Main Outcomes And Measures: The primary end point was 3-year disease-free survival (DFS).

Results: A total of 589 patients (median [IQR] age, 55 [47-52] years; 375 [63.7%] men and 214 [36.3%] women) were enrolled, including 294 patients randomized to the capecitabine with RT group and 295 patients randomized to the capecitabine and oxaliplatin with RT group. Median (IQR) follow-up was 68 (45-96) months. Most patients had stage III disease (574 patients [75.9%]). Three-year DFS was 76.3% for the capecitabine with RT group and 74.1% for the capecitabine and oxaliplatin with RT group, and 5-year DFS was 72.0% for the capecitabine with RT group and 71.1% for the capecitabine and oxaliplatin with RT group (hazard ratio [HR], 1.07; 95% CI, 0.79-1.44; P = .68). There was no significant difference between groups in overall survival (HR, 0.93; 95% CI, 0.64-1.34; P = .70) or local recurrence (HR, 0.61; 95% CI, 0.31-1.22; P = .16). More grade 3 and 4 acute toxic effects were observed in the capecitabine and oxaliplatin with RT group than in the capecitabine with RT group (114 patients [38.6%] vs 84 patients [28.6%]; P = .01).

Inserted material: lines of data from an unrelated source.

UDP-4-deoxy-4-formamido-beta-L-arabinose biosynthesis in Dickeya poaceiphila

Class: Nucleotide-sugar biosynthesis. Proteins placed by automatic annotation (unreviewed entries).

Sub-pathway: UDP-4-deoxy-4-formamido-beta-L-arabinose from UDP-alpha-D-glucuronate
Step 1 of 3: UDP-4-amino-4-deoxy-L-arabinose formyltransferase (EC 2.1.2.13); UDP-glucuronic acid oxidase (UDP-4-keto-hexauronic acid decarboxylating) (EC 1.1.1.305). Genes: arnA (Dpoa569_0003913, A0A5B8IEP0)
  UDP-4-amino-4-deoxy-beta-L-arabinose + (6R)-10-formyltetrahydrofolate = UDP-4-deoxy-4-formamido-beta-L-arabinose + (6S)-5,6,7,8-tetrahydrofolate + H(+) [RHEA:24706]
  UDP-alpha-D-glucuronate + NAD(+) = UDP-beta-L-threo-pentopyranos-4-ulose + CO2 + NADH [RHEA:24702]
Step 2 of 3: UDP-4-amino-4-deoxy-L-arabinose aminotransferase (EC 2.6.1.87). Genes: arnB (Dpoa569_0003911, A0A5B8HUH9)
  UDP-4-amino-4-deoxy-beta-L-arabinose + 2-oxoglutarate = UDP-beta-L-threo-pentopyranos-4-ulose + L-glutamate [RHEA:24710]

Conclusions And Relevance: This randomized clinical trial found that addition of oxaliplatin to capecitabine-based postoperative CRT did not improve the efficacy of treatment but increased the risk of severe acute toxic effects. This finding highlights the basic role of postoperative capecitabine with RT for patients with locally advanced rectal cancer.

Trial Registration: ClinicalTrials.gov Identifier: NCT00714077.